• _Problem statement_: For the entries below, count the lines containing "cytoplasmic" and give only that number.

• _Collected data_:
# # # # # # #
One subsystem of EMBL GEMs Olsenella profusa F0195, a genome-scale metabolic model of Olsenella profusa F0195: 10 reactions and 4 genes.
The model file names no subsystems; reactions are grouped by the subsystem or pathway that their identifiers have in BiGG, VMH, KEGG or MetaCyc.

- 2 Undecaprenyl-diphospho-N-acetylmuramoyl-(N-acetylglucosamine)-L-ala-D-glu-meso-2,6-diaminopimeloyl-D-ala-D-ala [cytosol] → 2 H+ [cytosol] + 2 Undecaprenyl diphosphate [cytosol] + Two linked disacharide pentapeptide murein units (uncrosslinked, middle of chain) [periplasm]. Murein polymerizing transglycosylase, encoded by WP_021725327.1 or WP_051332927.1.
- Two linked disacharide pentapeptide murein units (uncrosslinked, middle of chain) → D-Alanine + Two disacharide linked murein units, pentapeptide crosslinked tetrapeptide (A2pm->D-ala) (middle of chain) in the periplasm. Murein crosslinking transpeptidase 1A:(A2pm->D-ala) (periplasm), encoded by WP_040651752.1.
- H2O + Two disacharide linked murein units, pentapeptide crosslinked tetrapeptide (A2pm->D-ala) (middle of chain) → D-Alanine + Two disacharide linked murein units, tetrapeptide corsslinked tetrapeptide (A2pm->D-ala) (middle of chain) in the periplasm. Murein D,D-carboxypeptidase (murein5px4p) (periplasm) (EC 3.4.16.4), encoded by WP_084620954.1.
- H2O + Two linked disacharide pentapeptide murein units (uncrosslinked, middle of chain) → D-Alanine + Two linked disacharide pentapeptide and tetrapeptide murein units (uncrosslinked, middle of chain) in the periplasm. Murein D,D-carboxypeptidase (murein5p5p) (periplasm) (EC 3.4.16.4), encoded by WP_084620954.1.
- H2O + Two linked disacharide pentapeptide and tetrapeptide murein units (uncrosslinked, middle of chain) → D-Alanine + Two linked disacharide tetrapeptide murein units (uncrosslinked, middle of chain) in the periplasm. Murein D,D-carboxypeptidase (murein5p4p) (periplasm) (EC 3.4.16.4), encoded by WP_084620954.1.
- H2O + Two linked disacharide tetrapeptide murein units (uncrosslinked, middle of chain) → D-Alanine + Two linked disacharide tetrapeptide and tripeptide murein units (uncrosslinked, middle of chain) in the periplasm. Murein L,D-carboxypeptidase (murein4p4p) (periplasm) (EC 3.4.17.13), no gene assigned.
- H2O + Two linked disacharide tetrapeptide and tripeptide murein units (uncrosslinked, middle of chain) → D-Alanine + Two linked disacharide tripeptide murein units (uncrosslinked, middle of chain) in the periplasm. Murein L,D-carboxypeptidase (murein4p3p) (periplasm) (EC 3.4.17.13), no gene assigned.
- Undecaprenyl-diphospho-N-acetylmuramoyl-(N-acetylglucosamine)-L-ala-D-glu-meso-2,6-diaminopimeloyl-D-ala-D-ala [cytosol] + Two linked disacharide pentapeptide murein units (uncrosslinked, middle of chain) [periplasm] → H+ [cytosol] + Undecaprenyl diphosphate [cytosol] + Three linked disacharide pentapeptide murein units (uncrosslinked, middle of chain) [periplasm]. Murein polymerizing transglycosylase 2 (three linked units), no gene assigned.
- Three linked disacharide pentapeptide murein units (uncrosslinked, middle of chain) → 2 D-Alanine + Three disacharide linked murein units (pentapeptide crosslinked tetrapeptide (A2pm->D-ala) tetrapeptide corsslinked tetrapeptide (A2pm->D-ala)) (middle of chain) in the periplasm. Murein crosslinking transpeptidase 1A:(A2pm->D-ala) (periplasm), encoded by WP_040651752.1.
- H2O + Three disacharide linked murein units (pentapeptide crosslinked tetrapeptide (A2pm->D-ala) tetrapeptide corsslinked tetrapeptide (A2pm->D-ala)) (middle of chain) → D-Alanine + Three disacharide linked murein units (tetrapeptide crosslinked tetrapeptide (A2pm->D-ala) & tetrapeptide corsslinked tetrapeptide (A2pm->D-ala)) (middle of chain) in the periplasm. Murein D,D-carboxypeptidase (murein5px4px4p) (periplasm) (EC 3.4.16.4), encoded by WP_084620954.1.

Genes: WP_040651752.1, WP_084620954.1, WP_021725327.1, WP_051332927.1

Subsystem: Murein Biosynthesis
# Cardiolipin Biosynthesis CL(13:0/15:0/15:0/i-19:0) (SMP0225889)

Organism: Homo sapiens
Category: Metabolite Pathway / Metabolic

## Summary
Cardiolipin (CL) is an important component of the inner mitochondrial membrane where it constitutes about 20% of the total lipid composition. It is essential for the optimal function of numerous enzymes that are involved in mitochondrial energy metabolism (Wikipedia). Cardiolipin biosynthesis occurs mainly in the mitochondria, but there also exists an alternative synthesis route for CDP-diacylglycerol that takes place in the endoplasmic reticulum. This second route may supplement this pathway. All membrane-localized enzymes are coloured dark green in the image. First, dihydroxyacetone phosphate (or glycerone phosphate) from glycolysis is used by the cytosolic enzyme glycerol-3-phosphate dehydrogenase [NAD(+)] to synthesize sn-glycerol 3-phosphate. Second, the mitochondrial outer membrane enzyme glycerol-3-phosphate acyltransferase esterifies an acyl-group to the sn-1 position of sn-glycerol 3-phosphate to form 1-acyl-sn-glycerol 3-phosphate (lysophosphatidic acid or LPA). Third, the enzyme 1-acyl-sn-glycerol-3-phosphate acyltransferase converts LPA into phosphatidic acid (PA or 1,2-diacyl-sn-glycerol 3-phosphate) by esterifying an acyl-group to the sn-2 position of the glycerol backbone. PA is then transferred to the inner mitochondrial membrane to continue cardiolipin synthesis. Fourth, magnesium-dependent phosphatidate cytidylyltransferase catalyzes the conversion of PA into CDP-diacylglycerol. Fifth, CDP-diacylglycerol--glycerol-3-phosphate 3-phosphatidyltransferase synthesizes phosphatidylglycerophosphate (PGP). Sixth, phosphatidylglycerophosphatase and protein-tyrosine phosphatase dephosphorylates PGP to form phosphatidylglycerol (PG). Last, cardiolipin synthase catalyzes the synthesis of cardiolipin by transferring a phosphatidyl group from a second CDP-diacylglycerol to PG. It requires a divalent metal cation cofactor.

## Proteins
Glycerol-3-phosphate dehydrogenase [NAD(+)], cytoplasmic (GPD1, P21695); 1-Acyl-sn-glycerol-3-phosphate acyltransferase epsilon (AGPAT5, Q9NUQ2); Phosphatidate cytidylyltransferase 2 (CDS2, O95674); CDP-diacylglycerol--glycerol-3-phosphate 3-phosphatidyltransferase, mitochondrial (PGS1, Q32NB8); Phosphatidylglycerophosphatase and protein-tyrosine phosphatase 1 (PTPMT1, Q8WUK0); Cardiolipin synthase (CRLS1, Q9UJA2); Glycerol-3-phosphate acyltransferase

## Genes in the diagram
GPAM

## Metabolites
Coenzyme A; Cytidine monophosphate; Cytidine triphosphate; Dihydroxyacetone phosphate; Glycerol 3-phosphate; Hydrogen Ion; NAD; NADH; Pentadecanoyl-CoA; PG(16:0/16:0); Phosphate; Pyrophosphate; Tridecanoyl-CoA; Water

## Reactions among these elements
1. Dihydroxyacetone phosphate + NADH => Glycerol 3-phosphate + NAD; catalyst: Glycerol-3-phosphate dehydrogenase [NAD(+)], cytoplasmic (GPD1)

## References
PMID 16678169, PMID 21173190, PMID 22409430, PMID 16460752, PMID 24549054, PMID 7772607, PMID 14702039, PMID 17974005
Nucleotide sugar metabolism in Lactobacillus jensenii 115 3 CHN
Subsystem of AGORA2 Lactobacillus jensenii 115 3 CHN, a genome-scale metabolic model of Lactobacillus jensenii 115 3 CHN, version 2.01. It holds 3 reactions and 6 genes.
Reactions are grouped by the subsystem they have in other AGORA2 strains.

- CDP-3,6-dideoxy-D-glucose <-> CDP-3,6-dideoxy-D-mannose in the cytoplasm. CDP-3,6-dideoxy-D-glucose 2-epimerase, encoded by WP_006587072.1 or HMPREF0974_RS02310.
- ADP + proton + alpha-D-Ribose 5-phosphate <-> ADPribose + hydrogenphosphate in the cytoplasm. ADP:D-ribose-5-phosphate adenylyltransferase, encoded by tagD or HMPREF0974_RS06250.
- ATP + alpha-D-Ribose 5-phosphate <-> ADP + proton + D-Ribose 1,5-bisphosphate in the cytoplasm. ATP:D-ribose-5-phosphate 1-phosphotransferase, encoded by WP_006586515.1 or HMPREF0974_RS03235.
# # # # # # #
• _Expected answer_: 2